A fresh breath of unnatural air

In the middle of internship applications, I have also just submitted an abstract for the upcoming National Conference on Undergraduate Research. Here it is. Thoughts?

Bensaude-Vincent and Newman (02007) offer an intellectual history of the division between the natural and the artificial. In their introduction, they insinuate that the pervasiveness of the dichotomy in culture and language prevents it from being discarded in the present day. This attitude, I posit, is symptomatic of a larger problem: Like many thinkers who are trapped in a binary as familiar as the air they breathe, their acclimation to history undermines the force required to leave the binary behind in favor of something fresher: in this case, a more politically progressive stance toward the human and toward the inherited and re-created world.
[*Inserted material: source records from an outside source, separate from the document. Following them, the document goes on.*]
Further reactions:
  L-Aspartate => 4-Phospho-L-aspartate. ATP + L-Aspartate <=> ADP + 4-Phospho-L-aspartate (R00480, EC 2.7.2.4). Catalysed by aspartate kinase: KI616_10655.
  4-Phospho-L-aspartate => L-Aspartate 4-semialdehyde. L-Aspartate 4-semialdehyde + Orthophosphate + NADP+ <=> 4-Phospho-L-aspartate + NADPH + H+ (R02291, EC 1.2.1.11). Catalysed by aspartate-semialdehyde dehydrogenase: asd (KI616_19880).
  2-Oxoglutarate <=> L-Glutamate. L-Alanine + 2-Oxoglutarate <=> Pyruvate + L-Glutamate (R00258, EC 2.6.1.2). Catalysed by alanine-synthesizing transaminase: KI616_14620.
  2-Oxoglutarate => Succinyl-CoA. 2-Oxoglutarate + CoA + NAD+ <=> Succinyl-CoA + CO2 + NADH + H+ (R08549, EC 1.2.1.105). Catalysed by 2-oxoglutarate dehydrogenase E1 component: KI616_11490; dihydrolipoyl dehydrogenase: lpdA (KI616_11410), lpdA (KI616_11500); 2-oxoglutarate dehydrogenase E2 component (dihydrolipoamide succinyltransferase): odhB (KI616_11495).
  2-Oxoadipate => Glutaryl-CoA. 2-Oxoadipate + CoA + NAD+ <=> Glutaryl-CoA + CO2 + NADH + H+ (R01933, EC 1.2.1.-). Catalysed by dihydrolipoyl dehydrogenase: lpdA; 2-oxoglutarate dehydrogenase E2 component (dihydrolipoamide succinyltransferase): odhB.
  2-Oxoadipate <=> L-2-Aminoadipate. L-2-Aminoadipate + 2-Oxoglutarate <=> 2-Oxoadipate + L-Glutamate (R01939, EC 2.6.1.39). Catalysed by 2-aminoadipate transaminase: KI616_14355, KI616_24065.
  Pyruvate => Acetyl-CoA. Pyruvate + CoA + NAD+ <=> Acetyl-CoA + CO2 + NADH + H+ (R00209, EC 1.2.1.104). Catalysed by pyruvate dehydrogenase E1 component subunit alpha: pdhA (KI616_14250); pyruvate dehydrogenase E1 component subunit beta: KI616_14245; pyruvate dehydrogenase E1 component: aceE (KI616_11400), mdeB (KI616_20710); dihydrolipoyl dehydrogenase: lpdA; pyruvate dehydrogenase E2 component (dihydrolipoyllysine-residue acetyltransferase): aceF (KI616_11405), KI616_14240.
  3-Methyl-2-oxobutanoic acid => 2-Methylpropanoyl-CoA. 3-Methyl-2-oxobutanoic acid + CoA + NAD+ <=> 2-Methylpropanoyl-CoA + CO2 + NADH + H+ (R01210, EC 1.2.1.25). Catalysed by dihydrolipoyl dehydrogenase: lpdA.
  2-Oxobutanoate <=> (S)-2-Aminobutanoate. (S)-2-Aminobutanoate + 2-Oxoglutarate <=> 2-Oxobutanoate + L-Glutamate (R10991, EC 2.6.1.42). Catalysed by branched-chain amino acid aminotransferase: KI616_01795.
  (S)-3-Methyl-2-oxopentanoic acid => (S)-2-Methylbutanoyl-CoA. (S)-3-Methyl-2-oxopentanoic acid + CoA + NAD+ <=> (S)-2-Methylbutanoyl-CoA + CO2 + NADH + H+ (R03171, EC 1.2.1.25). Catalysed by dihydrolipoyl dehydrogenase: lpdA.
  alpha-Isopropylmalate => (2R,3S)-3-Isopropylmalate. (2R,3S)-3-Isopropylmalate <=> alpha-Isopropylmalate (R10170, EC 4.2.1.33). Catalysed by 3-isopropylmalate/(R)-2-methylmalate dehydratase large subunit: leuC; 3-isopropylmalate/(R)-2-methylmalate dehydratase small subunit: leuD.
  (2R,3S)-3-Isopropylmalate => 4-Methyl-2-oxopentanoate. (2R,3S)-3-Isopropylmalate + NAD+ <=> 4-Methyl-2-oxopentanoate + CO2 + NADH + H+ (R10052, EC 1.1.1.85). Catalysed by 3-isopropylmalate dehydrogenase: leuB.
  4-Methyl-2-oxopentanoate <=> L-Leucine. L-Leucine + 2-Oxoglutarate <=> 4-Methyl-2-oxopentanoate + L-Glutamate (R01090, EC 2.6.1.42). Catalysed by branched-chain amino acid aminotransferase: KI616_01795.
  4-Methyl-2-oxopentanoate => 3-Methylbutanoyl-CoA. 4-Methyl-2-oxopentanoate + CoA + NAD+ <=> 3-Methylbutanoyl-CoA + CO2 + NADH + H+ (R01651, EC 1.2.1.25). Catalysed by dihydrolipoyl dehydrogenase: lpdA.
  L-Alanine <=> Pyruvate. L-Alanine + Glyoxylate <=> Pyruvate + Glycine (R00369, EC 2.6.1.44, 2.6.1.-). Catalysed by alanine-glyoxylate transaminase / serine-glyoxylate transaminase / serine-pyruvate transaminase: KI616_00165; 2-aminoadipate transaminase: KI616_14355, KI616_24065.
  2-(2'-Methylthio)ethylmalic acid <=> 3-(2'-Methylthio)ethylmalic acid (R08620, EC 4.2.1.170). Catalysed by 3-isopropylmalate/(R)-2-methylmalate dehydratase large subunit: leuC.
  Links 2-Oxo-5-methylthiopentanoic acid and Homomethionine. 2-Oxo-5-methylthiopentanoic acid + L-Amino acid <=> Homomethionine + 2-Oxo acid (R08622, EC 2.6.1.-). Catalysed by branched-chain amino acid aminotransferase: KI616_01795.
  2-(3'-Methylthio)propylmalic acid <=> 3-(3'-Methylthio)propylmalic acid (R08624, EC 4.2.1.170). Catalysed by 3-isopropylmalate/(R)-2-methylmalate dehydratase large subunit: leuC.
  Links 2-Oxo-6-methylthiohexanoic acid and Dihomomethionine. 2-Oxo-6-methylthiohexanoic acid + L-Amino acid <=> Dihomomethionine + 2-Oxo acid (R08626, EC 2.6.1.-). Catalysed by branched-chain amino acid aminotransferase: KI616_01795.
  2-(4'-Methylthio)butylmalic acid <=> 3-(4'-Methylthio)butylmalic acid (R08628, EC 4.2.1.170). Catalysed by 3-isopropylmalate/(R)-2-methylmalate dehydratase large subunit: leuC.
  2-(5'-Methylthio)pentylmalic acid <=> 3-(5'-Methylthio)pentylmalic acid (R08634, EC 4.2.1.170). Catalysed by 3-isopropylmalate/(R)-2-methylmalate dehydratase large subunit: leuC.
  2-(6'-Methylthio)hexylmalic acid <=> 3-(6'-Methylthio)hexylmalic acid (R08641, EC 4.2.1.170). Catalysed by 3-isopropylmalate/(R)-2-methylmalate dehydratase large subunit: leuC.
  2-(7'-Methylthio)heptylmalic acid <=> 3-(7'-Methylthio)heptylmalic acid (R08645, EC 4.2.1.170). Catalysed by 3-isopropylmalate/(R)-2-methylmalate dehydratase large subunit: leuC.

Modules complete in this genome:
  Valine/isoleucine biosynthesis, pyruvate => valine / 2-oxobutanoate => isoleucine (M00019)
  Ornithine biosynthesis, glutamate => ornithine (M00028)
  Citrate cycle, first carbon oxidation, oxaloacetate => 2-oxoglutarate (M00010)
  Citrate cycle, second carbon oxidation, 2-oxoglutarate => oxaloacetate (M00011)
  Leucine biosynthesis, 2-oxoisovalerate => 2-oxoisocaproate (M00432)
  Pyruvate oxidation, pyruvate => acetyl-CoA (M00307)

Related pathways:
  Citrate cycle (TCA cycle); Arginine biosynthesis; Alanine, aspartate and glutamate metabolism; Glycine, serine and threonine metabolism; Cysteine and methionine metabolism; Valine, leucine and isoleucine biosynthesis; Lysine biosynthesis; Lysine degradation; Pyruvate metabolism; Propanoate metabolism; Methane metabolism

Writing with a commitment a priori to the principle of open futurity (as articulated by the futurist Jamais Cascio), I make a plea for an artificial future that learns from, yet transcends, natural history — a future wherein precisely the transcedence of the nature-art binary enables human flourishing anew. I begin with the individual human, a first site at which possibilities for emancipation from nature can easily be seen. Emerging genetic, prosthetic, and cognitive modification technologies offer deeper self-determination. Bioethics and human rights discourses, in response, should shed their attachments to nature and artifice as discursive categories. Prospects of ubiquitous computing and planetary geoengineering provide, next, an opportunity to reconsider the status of the nature-art binary at the level of the biosphere. In material terms, the binary is converging; I suggest that its moral and semantic dimensions should also converge.

After countering various objections, the essay concludes with a discussion of other dichotomies of significance — such as that of democracy versus aristocracy and sustainable versus unsustainable development — toward which my thesis ultimately attempts to shift focus.